International Seminar on Access to Treatment for HIV in Developing Countries 
5-6 June 1998 London, UK
Learning from experience: Tuberculosis and HIV

Dr Anton Pozniak
Kings College Hospital
London, UK

Lessons from Tuberculosis
Like HIV, tuberculosis is a chronic illness that eventually leads to death. There are nearly eight million new cases of TB per year and this is set to rise to 12 million new cases per year by the year 2005. Someone dies from tuberculosis every 15 seconds. In spite of this there are curative treatments which have been known since the late '40s and there are now treatment regimens that can be taken for six months with high cure rates.

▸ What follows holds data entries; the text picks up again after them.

Set: negative regulation of cellular protein localization (GO:1903828)
Species: Caenorhabditis elegans
Database: WormEnrichr library GO Biological Process 2018
Set type: genes annotated to a Gene Ontology biological process

Genes (10):
- C30B5.2 (Vacuolar protein sorting-associated protein 55 homolog)
- wapl-1 (WAPL domain-containing protein;Wings apart-like protein homolog 1)
- vhp-1 (Tyrosine-protein phosphatase vhp-1;protein-tyrosine-phosphatase)
- szy-20 (SUZ domain-containing protein;Suppressor of zyg-1 protein 20)
- atx-2 (Ataxin-2 homolog;Sm domain-containing protein)
- daf-28 (uncharacterized protein)
- kgb-1 (GLH-binding kinase 1)
- lab-1 (Long arms of the bivalent protein 1)
- daf-2 (Insulin-like receptor subunit beta;Protein kinase domain-containing protein;receptor protein-tyrosine kinase)
- kpc-1 (Furin-like protease kpc-1)
Organism: Drosophila melanogaster
Source: Gene Ontology annotations
Aspect: cellular component
Evidence codes: IBA biological aspect of ancestor; IEA electronic annotation; ISS sequence or structural similarity

Genes annotated directly (6):
- Trs33: part of, ISS; IBA; ISS PMID:10908590
- Trs31: part of, IEA; ISS; ISS PMID:10908590
- Bet5 (Blocked early in transport 5): part of, IEA; ISS
- CG11396 (uncharacterized protein): part of, IBA
- Trs23: part of, IEA; ISS; IBA; ISS PMID:10908590
- Bet3 (Blocked early in transport 3): part of, IEA; ISS; IBA

Genes annotated directly: part of, ISS (4):
- l(3)76BDm (lethal (3) 76BDm)
- SIDL (Shal Interactor of Di-Leucine Motif)
- brun (brunelleschi)
- Trs20

Further genes annotated to more specific terms (3):
CG4953, CG9067, gry

GO term: TRAPP complex
A large complex that acts as a tethering factor involved in transporting vesicles from the ER through the Golgi to the plasma membrane. A TRAPP (transport protein particle) complex has a core set of proteins which are joined by specific subunits depending on the cellular component where a given TRAPP complex is active.
Identifier: GO:0030008
Synonyms: transport protein particle; transport protein particle complex
Parent terms: is a vesicle tethering complex; is a intracellular protein-containing complex
Child terms with annotated genes: TRAPPI protein complex (1); TRAPPII protein complex (9); TRAPPIII protein complex (11)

Like HIV the treatment is complex, requiring a combination of therapy but unlike HIV the treatment for TB is only taken for a finite length of time.

Treatment
There is a disproportionately small amount of money spend on tuberculosis in the world compared with the numbers of deaths from TB and it is only in recent years that efforts have been targeted again towards trying to control this disease. There are many drugs to choose from to treat TB and by using set regimens containing rifampicin, therapy need only be taken for six months. However many countries in the world cannot afford these types of regimens and have to rely on longer courses of treatment with less potent drugs. For most cases of tuberculosis, it costs US $26.00 to cure a case. For one year's treatment of HIV, it is around USD $8,000 - $10,000. Because multiple combinations of therapy need to be taken for tuberculosis and most of this therapy is manufactured elsewhere, there is always a problems with drug shortage because of cessation of production or manufacturing problems. There are also problems with importing drugs and drug supply at country or local level.

Drug supply
Out of the eight million cases per year of TB, only five million get any sort of treatment and only 500,000 receive directly-observed therapy (DOTS) which has been the thrust of WHO's recently campaign to control tuberculosis.

Compliance
Because of the complexity of TB treatment, WHO have recommended DOTS. Outside of DOTS programmes, compliance rates vary from country to country and can be as low as 25 - 40 percent.

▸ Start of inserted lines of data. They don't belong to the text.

Organism: Homo sapiens
Source: GTRD 20.06 (part 4 of 4)
Method: at least one ChIP-seq meta-cluster of the factor in the promoter, -1000 to +100 bp from the transcription start site

Bound genes, continued:
MVP, NEDD4L, NIFK, SMASR, ZNF629, SEPTIN2, ESS2, SLC5A8, AL138767.1, HACD3, ENSG00000256377, CDK12, TRMT11, RPS24, SASH1, UBE2N, KIF20B, VTRNA1-2, ABCA17P, FOXRED1, DNAJC18, B2M, CLTC, CCNL1, SULF2,
DYNLRB2, EXD2, MLF1-DT, ZNRD2, VARS2, MAP1S, TSPYL4, EXOC7, VPS25, OLA1, AC026691.1, TBL1X, RUNDC3B, MICU2, WDR20, MIR4783, ENSG00000256950, CSF2, RIMOC1, H2BC26, RNU6-1055P, TRIM40, AREG, WARS1, TMCO4,
NTHL1, FASTK, CCDC124, IL17RD, RMC1, UBA5, PRELID3B, MRPS31P5, SCUBE2, VAMP8, PISD, MORN4, GABRB1, SMAP2, RBFOX2, RPF1, PRDM10, TTLL4, TIMM10B, AL449266.1, MRPL19, S100P, CRACR2B, ATP5F1E, AC009486.1,
SLC5A1, ATL2, HERC4, LOC124904634, CD164, RAB3IL1, HOXC6, RNASEH2B, RNA5SP155, SLC60A2-DT, RPS6, DMXL1, RNU4ATAC, POLE3, B3GNT4, ERBB2, NUP62, KCNV1, RAB35-AS1, DPP9, FIZ1, UQCR10, HSPA5-DT, SLIRP, TMEM106C,
ENSG00000250600, PIP4K2C, IER3IP1, RNU12, CC2D1A, SEMA3A, GTF3C6, PDIK1L, SHKBP1, PLEKHS1, ENSG00000197182, BTNL8, ENSG00000225173, LIG3, RNU1-55P, AC104123.1, RAB5IF, DCAF12, ARL2, PXN, ENSG00000272894, CDC20, ENSG00000271361, AHCY, TOPORS,
RLIG1, LINC00921, SMARCAD1-DT, DNAH9, KIAA0319L, MNS1, CSF1, TADA2A, ENSG00000259827, YTHDF2, DDA1, UQCC4, ATP10D, MRPS24, HEATR5B, ATF7IP, MRTFA, MTMR4, LINC01562, PRRG1, DNMBP-AS1, TMEM267, EHD4, HNRNPUL1, CKB,
RGS9, GRN, STXBP3, GLCE, ARNT2-AS3, ALG10, IFT56, ZNF252P, IFT70B, CRTAP, KDM1B, DPH2, AHI1, AXIN2, RPL17-C18orf32, NRN1, SYNGR4, HAS3, ZUP1, MIR548AL, RSPRY1, ZNF317, CYP26B1, DPH1, UPF3B,
MANSC1, BX284668.6, SEC14L1, HGFAC, ADIPOR2, GLUD1P3, TBC1D1, CDK13, RSL24D1, ANAPC15, RILP, MIR762HG, SNORA17B, TMCC1, NDUFAF4, AL357936.1, RBSN, CIAPIN1, SH2D6, SEPTIN7P2, ALDH1A1, BRMS1L, AC068389.2, ZNF18, KBTBD7,
UBE2O, NOP56, ENSG00000268750, ENSG00000166272, NUCB1, TAL1, MAP1A, LINC02202, AKIP1, EEF1AKMT1, RCBTB2, PARK7, EMX1, EDRF1, TUBA4A, MYL6, TADA1, ARHGAP27, GTF2H4, HECTD4, RNASEL, HIF1A, PIGG, NFYC, ENSG00000282836,
FAM221A, EXOC1, ENSG00000255951, TAF13, MIR3173, CCND3, PPP1R9B, CIRBP, STAP2, RNF215, STRADB, AFDN, HAGH, OSER1-DT, ATXN3, TRMT44, HMGB1, ENSG00000253552, RNF20, BTNL12P, NINL, PTS, DDX39A, RPL21, RBL2,
HAUS5-DT, TRIM29, GORASP2, XRCC4, PHF6, MRPS28, ENSG00000120341, MAP2K6, HCG9, LOC100419318, RRBP1, EHD2, CNTROB, SNUPN, CYB5R4, ENSG00000255139, LRP8, ENSG00000255568, FAAP20, CASC11, INIP, SDHAF3, LOC100507250, ERLN, LINC00112,
GAREM2, UBOX5, DEPDC1-AS1, RAD9A, TMEM63B, FCSK, SNCAIP-AS3, ZCWPW2, B4GALT3, ZNF213-AS1, CFL1P1, MAP3K2-DT, SPHK2, RDH11, TRIP10, LINC02716, HOOK3, CASP3, PPP3CB-AS1, CBR1, NDUFV1-DT, LRIG1, DGAT1, TPM3, TMEM150A,
GCNT3, CDKN2B-AS1, CORIN, MRPS21, ENSG00000279708, CIDECP1, TAF8, SCN9A, RN7SL2, ANGEL2, RTF1, IQCK, SNORA24, UXS1, HTRA2, FAM111A, TBL3, FBXO7, ENSG00000237137, MALSU1, AL356310.1, TTYH2, ASAP3, YAP1, PNKD,
NDFIP1, GSS, PIKFYVE, LMO7-AS1, CORO1C, RANBP10, SLC25A20, SH2D7, ZFHX2, CFAP20DC, NUDT3, MT1A, VPS33A, SOS1, SLC38A10, SNX33, TDRKH, NUDT15, MOK, ZNF410, SLC25A32, SLC35A3, RGS19, MSANTD3, HPCAL1,
UBE2R2, H2AC11, MAP3K2, CCDC24, RPL7AP47, SNHG15, TUBGCP6, ARAF, AC120024.1, MAFF, AMZ2P1, WDSUB1, SLC30A9, RPL32, SLC39A8, TSC22D4, ENSG00000124224, POLR3K, BLVRA, RNPS1, PRDM10-DT, RTRAF, ODF2, ALDH3A2, INVS,
MNT, DBT, FER, MIR3659, CNPPD1, ENSG00000260156, TECPR1, TRIAP1, ZNF611, GTF2B, FAAH2, AP000781.1, RNF5, RDUR, HMG20A, SNORA26, ZNF557, COLGALT1, AFTPH, LCMT1-AS1, DDX5, WDR44, MST1R, UGGT1, CAPN1-AS1,
ALKBH3, GUSBP11, CEBPZOS, AL049780.2, TOPBP1, RTN4IP1, LRP6, AP005137.2, AC079949.1, PLEKHG2, TIAL1, NAMPT-AS1, ELOVL6, EFNA3, ZNF564, RAB3GAP1, HDHD3, FBXO31, ENSG00000275386, ANAPC1, NEDD9, LOC124902629, LTO1, ZNF689, HYAL3,
AL139035.1, ENSG00000270954, FARP2, NBR2, LDAF1, TCP1, TLE4, LUC7L3, COX7B, SPACA3, PSPH, DGLUCY, NPRL2, ZNF106, JMJD6, ZNF502, TWNK, ASH1L, ZNF121, LOC124903956, COPE, LINC01898, CENPC, TRIB2, PINX1,
PXN-AS1, SLC30A7, HOOK2, ZMAT5, GLIS3, PYROXD2, ENSG00000272269, GOLGA3, TUBGCP2, CGB7, KAT14, RB1, AC147067.2, METTL13, GCC2, ACSL1, PRSS16, PRKCI, LOC124902769, LDHA, KLHDC9, ENSG00000224032, AF111167.1, USF1, AC026191.1,
KRCC1, RAI1, PAQR4, VTRNA2-1, KATNAL1, TUBGCP5, TTC27, ENSG00000231881, GMPPA, TSTD3, ASPHD1, YARS1, WIZ, CAST, EXO1, EPHX2, BUD13, GIPC1, MSH5, FOSL1, ATP5MF, LINC01271, RGL2, USP6NL, GSTZ1,
MAST4, NLN, Z98752.4, AAMP, MXI1, TECR, ENSG00000137843, ENSG00000004866, BAIAP2L1, ACVR2B-AS1, JPX, TAOK3, MAX, POP4, NEU3, ENSG00000259843, HDAC5, FANCL, SH3BP1, KAZALD1, ENSG00000230337, ZNF322, CIB1, ZSCAN32, SPTBN4,
CCDC102B, UTP11, GSTO2, TTC13, TMEM127, KALRN, ENSG00000256632, TKT, ARPC1A, DCTN6, ATG101, RANGRF, POLR2B, TFCP2L1, DNAJB14, SLC35E4, POLR3GL, CRYBA2, PHETA2, MEF2C-AS1, NEMP2-DT, ENSG00000237879, MED28, HEATR3, ARAP1,
AC015795.1, SH3YL1, AC096920.1, RASSF6, SULT6B1, ATG4C, BNIP1, CYP2S1, ENSG00000263809, ERCC4, LOC124900562, SCARNA17, ENSG00000247317, PRMT7, ENSG00000263063, SLC26A6, LINC01635, RBPJ, ADO, CEBPD, KIF16B, TTC33, TFRC, PLEKHA4, PUM1,
TM7SF3, ALKBH5, NCOR2, ENSG00000253390, PSTK, SPATA33, LOC93429, ZSCAN26, ENSG00000279022, RBCK1, GFOD2, PURPL, NUFIP1, GORAB-AS1, PLOD3, BOP1, NEK2-DT, OSBPL7, MIR3928, C22orf23, WFDC3, TTF2, NAPEPLD, VAMP7, GDF5,
TRIP11, LACC1, PDLIM7, TMC4, AL161937.1, A1CF, AC006076.1, ZNF273, CGN, ZNF324B, TIMMDC1, NMUR1, AL117332.1, AC011445.2, LGALS4, FBXW2, TCF3, STRN3, QPCTL, LAPTM4A, H2BC9, BCL2L2, PET117, MFGE8, ZNF219,
RIOX2, TMEM70, FUT2, THG1L, RNF186-AS1, FBXO48, ENSG00000237021, DHRS1, ZXDC, IFRD1, TRIM44, STAU2, TMED4, RIPK1, SCML1, TMEM60, RCC1, GAS2L1, BLOC1S1, DNMBP, FGF7, INAFM1, ARGLU1, RGS9BP, DPF2,
ENSG00000244879, CHEK2, COPZ1, AC131235.3, MYZAP, AKIRIN1, IFT20, EHMT1, JOSD1, LEMD2, GCOM1, SAMD4B, MLKL, OTULIN, HOXD3, ATP5F1C, PPIL2, CPSF1, PPP2R5E, EXOSC10, KIAA0825, DEPDC5, ENSG00000268400, HSPB1, ENDOG,
RNVU1-14, SCARNA13, ZNF282, ENSG00000283201, ENSG00000229766, DNAJC4, RPL5, DYNLT1, LINC01910, ENSG00000257155, EMP2, PLSCR1, PEAR1, FAM222A, OGDH, PRPF38B, PSMA4, ARSJ, HOXB9, CLIP2, LINC01011, MOSPD2, RAET1E, MTPAP, FUZ,
GIRGL, MPZL2, LRRC59, SFSWAP, BUD23, COA5, MASTL, DLGAP5, MRPL52, ZRANB3, HSCB, KLHDC3, FDPS, SETDB2, FBXO42, ZBTB37, CCNE2, LYRM4, ESPL1, ENSG00000237054, ZNF33A, TRAPPC2, CDC37L1, BRIX1, FLOT1,
MBOAT2, FEM1A, SATB2, NAGK, TBC1D2B, SCGN, LRRC40, SH2D2A, PDK3, LUC7L, ALDH2, ZNF235, AMN1, CEP120, SNORD99, RARS1, ENSG00000272459, RCC1L, SDE2, RAB14, ARMC10, HOXB4, PDCD7, HSDL2, ENSG00000214439,
ENKUR, DIS3L2, USP30, RNU7-27P, HCFC1R1, HIF1AN, AC011518.1, TRAM1L1, FHL1P1, ALG6, AC009309.1, STX8, AC118344.1, ARRDC1, TSPAN31, DDX41, ALG10B, TSPAN5, GTF2I, BAZ2B, MCM8, ORMDL3, LOC124901405, CTSW, LRRC27,
AP001107.3, MPRIP, GZF1, PPP2R5C, ENDOD1, SMNDC1, ARMH4, ARHGEF28, NEK7, ATP6V1E1, WWP2, TP53I3, ENSG00000250522, RASGRP4, ENSG00000246095, CLSPN, NIT1, AP001437.1, AHRR, ITPRID2, LINC01465, SP3, ZNF133, RNFT1, NWD1,
PI3, LINC01287, SH2D5, DDX6, ATP8B1-AS1, H2AZ2, SNORA71D, ZNF749, ENSG00000233730, MBTPS1, STEAP2, RDH13, DAPK1, LINC02253, ENSG00000236807, MAP2K7, ENSG00000176124, GDPD5, TPP2, ENSG00000264538, ENSG00000188002, HNRNPF, CDC7, ARPIN-AP3S2, MARCHF3,
USP47, MIR5588, ZDHHC16, ZNF44, FXN, OXNAD1, LRRC51, LIMA1, LOC112268270, ENSG00000233170, CSGALNACT1, MIGA1, CHIT1, TLE1, LINC03014, ZWINT, ENSG00000272752, GSK3A, PERP, CCAR1, ZNF837, ANAPC13, ARPC4, SMIM15, KLF10,
MIR6720, HRCT1, B3GALNT2, RER1, GALNS, DEPDC7, ENSG00000273269, ENSG00000248050, SEMA3B, COG2, DUSP16, SEPTIN7P9, RNPEPL1, C19orf48P, QARS1, NEDD4, AC009961.1, CLDND1-AS1, LRP4-AS1, ZDHHC13, CFAP161, RTTN, ENSG00000258658, XNDC1N, CFLAR-AS1,
WDR13, TCEANC2, HILPDA, SDCBP2-AS1, VPS52, ENSG00000228242, FDXR, TRIO, INSIG2, SLC25A27, CRK, ZDHHC9, AC242426.3, TMEM182, TLDC2, IPO7, DENR, RSL1D1, CD55, AC112907.3, PBX2, MT1F, CNOT4, YWHAQ, RUSF1-DT,
CRTC2, BCL2L13, TRAFD1, MAFK, PI4KB, CAPZB, ZFP62, ZFAT, MLXIP, GTPBP3, H2AX, ZCCHC8, NRAS, ENSG00000235371, LGALS8, TMED7-TICAM2, SRRM1, PLEKHA8, STARD7, CLN8-AS1, GAL3ST1, MBOAT7, AC004825.2, RAB3C, DNAJC17,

Role of private practitioners
Private practitioners, especially in countries like India, are the main providers of antituberculous chemotherapy and do not always follow international or national guidelines and end up prescribing and giving inadequate therapy.

Multidrug resistance
Like, TB, HIV multiple drug therapy requires to be taken long-term, even life long, and the drug therapy has to be monitored with sophisticated blood tests. The drug supplies for therapies must be assured because if there is an interruption in this then drug resistance, often multiple, can result. National guidelines need to be in place and the finance for drugs and laboratory and community support needs to be guaranteed. Transmission of resistant HIV has already been well-recognised. Although the short-term clinical effects of HIV antiretroviral therapy have been dramatic, there are also patients who have virologically failed and require more sophisticated treatment and specialist knowledge.

Discussion:
The purpose of Dr Pozniak's presentation is to show that lessons from TB treatment can be applied to HIV and to alert people to some of the problems of just providing drugs. There are problems with ARVs and we must consider all the steps involved with treatment or we could be in big trouble in two years time.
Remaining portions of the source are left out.